Table 1 Electrochemical impedance parameters of Fe3O4/CNFs nanocomposites before cycling and after the 55th cycle
$$D = \, 0. 5 { }(RT/AF^{ 2} \sigma C)^{ 2}$$
(1)
$$i^{\text{o}} = RT/nFR_{ct}$$
(2)

where n is the number of electrons per molecule during reaction; A is the active surface area of the electrode; R is the gas constant; T is the absolute temperature; F is the Faraday constant; and C is the molar concentration of Li+ ions. From Fig. 5c, we can see that the Warburg impedance coefficient (σ) is 375.18 Ω s−0.5 after 55 cycles, and it has a lower value than that (610.33 Ω s−0.5) before cycling.

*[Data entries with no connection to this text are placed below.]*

Further reactions:
* Acetyl-CoA <=> Acetoacetyl-CoA. 2 Acetyl-CoA <=> CoA + Acetoacetyl-CoA (R00238, EC 2.3.1.9). Catalysed by acetyl-CoA C-acetyltransferase: CSV91_00980.
* trans-Anhydromevalonate 5-phosphate <=> Isopentenyl phosphate. trans-Anhydromevalonate 5-phosphate <=> Isopentenyl phosphate + CO2 (R12895, EC 4.1.1.126). Catalysed by flavin prenyltransferase: CSV91_07065.
* 3-Methyl-2-oxobutanoic acid <=> L-Valine. L-Valine + 2-Oxoglutarate <=> 3-Methyl-2-oxobutanoic acid + L-Glutamate (R01214, EC 2.6.1.42). Catalysed by branched-chain amino acid aminotransferase: CSV91_07270.
* (S)-3-Methyl-2-oxopentanoic acid <=> L-Isoleucine. L-Isoleucine + 2-Oxoglutarate <=> (S)-3-Methyl-2-oxopentanoic acid + L-Glutamate (R02199, EC 2.6.1.42). Catalysed by branched-chain amino acid aminotransferase: CSV91_07270.
* 2-Phosphoglycolate <=> Glycolate. 2-Phosphoglycolate + H2O <=> Glycolate + Orthophosphate (R01334, EC 3.1.3.18). Catalysed by phosphoglycolate phosphatase: CSV91_04240, CSV91_08390.
* Riboflavin <=> FMN. ATP + Riboflavin <=> ADP + FMN (R00549, EC 2.7.1.26). Catalysed by riboflavin kinase / FMN adenylyltransferase: ribF (CSV91_02260).
* FMN <=> FAD. ATP + FMN <=> Diphosphate + FAD (R00161, EC 2.7.7.2). Catalysed by riboflavin kinase / FMN adenylyltransferase: ribF.
* 4-Hydroxy-3-polyprenylbenzoate <=> 2-Polyprenylphenol. 2-Polyprenylphenol + CO2 <=> 4-Hydroxy-3-polyprenylbenzoate (R04985, EC 4.1.1.98). Catalysed by flavin prenyltransferase: CSV91_07065.
* D-Fructose 6-phosphate <=> D-Mannose 6-phosphate. D-Mannose 6-phosphate <=> D-Fructose 6-phosphate (R00772, EC 5.3.1.8). Catalysed by mannose-6-phosphate isomerase: CSV91_06465.
* Anthraniloyl-CoA <=> 2-Methylquinolin-4-ol. Anthraniloyl-CoA + 2 Malonyl-CoA <=> 2-Methylquinolin-4-ol + 3 CO2 + 3 CoA (R12049, EC 2.3.1.-). Catalysed by acyl carrier protein: CSV91_00990, CSV91_02330, CSV91_05280.
* L-Methionine <=> S-Adenosyl-L-methionine. Orthophosphate + Diphosphate + S-Adenosyl-L-methionine <=> ATP + L-Methionine + H2O (R00177, EC 2.5.1.6). Catalysed by S-adenosylmethionine synthetase: CSV91_02750.
* Acetyl-CoA + Oxaloacetate <=> Citrate. Citrate + CoA <=> Acetyl-CoA + H2O + Oxaloacetate (R00351, EC 2.3.3.1). Catalysed by citrate synthase: CSV91_04905.
* Citrate <=> cis-Aconitate. Citrate <=> cis-Aconitate + H2O (R01325, EC 4.2.1.3). Catalysed by aconitate hydratase: CSV91_08490.
* cis-Aconitate <=> Isocitrate. Isocitrate <=> cis-Aconitate + H2O (R01900, EC 4.2.1.3). Catalysed by aconitate hydratase: CSV91_08490.
* 2-Dehydropantoate <=> (R)-Pantoate. (R)-Pantoate + NADP+ <=> 2-Dehydropantoate + NADPH + H+ (R02472, EC 1.1.1.169). Catalysed by 2-dehydropantoate 2-reductase: CSV91_01110.
* Chorismate <=> Prephenate (R01715, EC 5.4.99.5). Catalysed by chorismate mutase / prephenate dehydratase: CSV91_03665.
* Prephenate <=> Phenylpyruvate. Prephenate <=> Phenylpyruvate + H2O + CO2 (R01373, EC 4.2.1.51). Catalysed by chorismate mutase / prephenate dehydratase: CSV91_03665.
* Phenylpyruvate <=> L-Phenylalanine. L-Phenylalanine + 2-Oxoglutarate <=> Phenylpyruvate + L-Glutamate (R00694, EC 2.6.1.1, 2.6.1.9). Catalysed by histidinol-phosphate aminotransferase: hisC; aspartate aminotransferase: CSV91_07405.
* L-Arogenate <=> L-Phenylalanine. L-Arogenate <=> L-Phenylalanine + H2O + CO2 (R00691, EC 4.2.1.51). Catalysed by chorismate mutase / prephenate dehydratase: CSV91_03665.
* trans,trans-Farnesyl diphosphate <=> di-trans,poly-cis-Undecaprenyl diphosphate. trans,trans-Farnesyl diphosphate + 8 Isopentenyl diphosphate <=> di-trans,poly-cis-Undecaprenyl diphosphate + 8 Diphosphate (R06447, EC 2.5.1.31). Catalysed by undecaprenyl diphosphate synthase: CSV91_03435.
* Acyl-carrier protein + Malonyl-CoA <=> Malonyl-[acyl-carrier protein]. Malonyl-CoA + Acyl-carrier protein <=> CoA + Malonyl-[acyl-carrier protein] (R01626, EC 2.3.1.39). Catalysed by [acyl-carrier-protein] S-malonyltransferase: CSV91_05270.
* Acetyl-CoA <=> Malonyl-CoA. ATP + Acetyl-CoA + HCO3- <=> ADP + Orthophosphate + Malonyl-CoA (R00742, EC 6.4.1.2). Catalysed by acetyl-CoA carboxylase, biotin carboxylase subunit: CSV91_05245; acetyl-CoA carboxylase biotin carboxyl carrier protein: accB (CSV91_05255).
* Acetaldehyde <=> Acetate. Acetaldehyde + NAD+ + H2O <=> Acetate + NADH + H+ (R00710, EC 1.2.1.3). Catalysed by aldehyde dehydrogenase (NAD+): CSV91_00490.
* Malonyl-CoA <=> Dodecanoyl-[acyl-carrier protein]. Malonyl-CoA + Acetyl-CoA <=> Dodecanoyl-[acyl-carrier protein] (R11671). Catalysed by 3-oxoacyl-[acyl-carrier protein] reductase: CSV91_00265, fabG (CSV91_05265); [acyl-carrier-protein] S-malonyltransferase: CSV91_05270.
* L-Aspartate <=> Oxaloacetate. L-Aspartate + 2-Oxoglutarate <=> Oxaloacetate + L-Glutamate (R00355, EC 2.6.1.1). Catalysed by aspartate aminotransferase: CSV91_07405.
* Oxaloacetate <=> Phosphoenolpyruvate. ATP + Oxaloacetate <=> ADP + Phosphoenolpyruvate + CO2 (R00341, EC 4.1.1.49). Catalysed by phosphoenolpyruvate carboxykinase (ATP): pckA (CSV91_04045).
* Pyruvate <=> Phosphoenolpyruvate. ATP + Pyruvate <=> ADP + Phosphoenolpyruvate (R00200, EC 2.7.1.40). Catalysed by pyruvate kinase: pyk (CSV91_09025).
* Pyruvate <=> Acetyl-CoA. 2 Reduced ferredoxin + Acetyl-CoA + CO2 + 2 H+ <=> 2 Oxidized ferredoxin + Pyruvate + CoA (R01196, EC 1.2.7.1). Catalysed by pyruvate-ferredoxin/flavodoxin oxidoreductase: nifJ (CSV91_08645).
* 4-Coumarate <=> 4-Hydroxystyrene. 4-Coumarate <=> 4-Hydroxystyrene + CO2 (R02952, EC 4.1.1.102). Catalysed by flavin prenyltransferase: CSV91_07065.
* L-Tyrosine <=> 3-(4-Hydroxyphenyl)pyruvate. L-Tyrosine + 2-Oxoglutarate <=> 3-(4-Hydroxyphenyl)pyruvate + L-Glutamate (R00734, EC 2.6.1.1, 2.6.1.9). Catalysed by histidinol-phosphate aminotransferase: hisC; aspartate aminotransferase: CSV91_07405.
* Dimethylallyl diphosphate <=> tRNA containing 6-isopentenyladenosine. Dimethylallyl diphosphate + tRNA adenine <=> Diphosphate + tRNA containing 6-isopentenyladenosine (R01122, EC 2.5.1.75). Catalysed by tRNA dimethylallyltransferase: CSV91_03185.
* Dimethylallyl diphosphate <=> 1-Hydroxy-2-methyl-2-butenyl 4-diphosphate. Dimethylallyl diphosphate + 2 Oxidized ferredoxin + H2O <=> 1-Hydroxy-2-methyl-2-butenyl 4-diphosphate + 2 Reduced ferredoxin + 2 H+ (R08210, EC 1.17.7.4). Catalysed by 4-hydroxy-3-methylbut-2-en-1-yl diphosphate reductase: CSV91_03025.
* L-Valine <=> 3-Methyl-2-oxobutanoic acid. L-Valine + Pyruvate <=> 3-Methyl-2-oxobutanoic acid + L-Alanine (R01215, EC 2.6.1.66). Catalysed by alanine-synthesizing transaminase: CSV91_00450.

This pathway is Biosynthesis of secondary metabolites - Collinsella aerofaciens.
KEGG pathway caer01110
Class: Pathway map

The obtained diffusion coefficient (D = 1.05 × 10−12 cm2 s−1) after cycling explains the higher mobility of Li+ ions than that before cycling (D = 3.96 × 10−13 cm2 s−1). Moreover, the exchange current density (i o) is 7.31 × 10−3 mA cm−2 after cycling, which is higher than 1.10 × 10−5 mA cm−2 before cycling. It is generally believed that the process of charge transfer occurs mainly on the active materials/electrolyte interfaces, so the surface morphology and microstructure of the electrode materials are the most important factors affecting the electrochemical impedance during the discharge/charge process (Xiang et al. 2011b). The conversion reaction occurred during the first lithiation/delithiation process and the electrode volume expansion/shrinkage make Fe3O4 particles convert to ultrafine nanograins (Su et al. 2013), which can increase the surface area of the active materials, shorten Li+ diffusion route, and facilitate charge transfer on active materials/electrolyte interfaces. In other words, the structural modification in the Fe3O4/CNFs electrode owing to the lithiation/delithiation processes leads to the decrease of charge transfer resistance and significant enhancement of the diffusion coefficient and exchange current density. So the charge transfer reaction after cycling is much stronger than that before cycling. The higher diffusion coefficient and exchange current density and lower charge transfer resistance after the 55th cycle account for the stable cycling and excellent rate performances of the Fe3O4/CNFs nanocomposites.

Conclusion

In summary, we have successfully synthesized Fe3O4/CNFs nanocomposites by a facile two-step method involving the solvothermal synthesis and subsequent thermal annealing. The CNFs are found to be attached by many uniform Fe3O4 nanoparticles around 80–100 nm. The as-prepared Fe3O4/CNFs nanocomposites demonstrate extraordinary electrochemical performance, such as high capacity, long cycling stability (684 mAh g−1 after 55 cycles at 100 mA g−1), and excellent rate capability. The greatly improved electrochemical performance can be attributed to the interconnected 1D nanostructures that provide efficient pathways for Li-ion diffusion and electron transfer, and can also accommodate the volumetric change of Fe3O4 nanoparticles during cycling. Our results reveal a new approach to Fe3O4/CNFs nanocomposites with great potential as anode material in LIBs.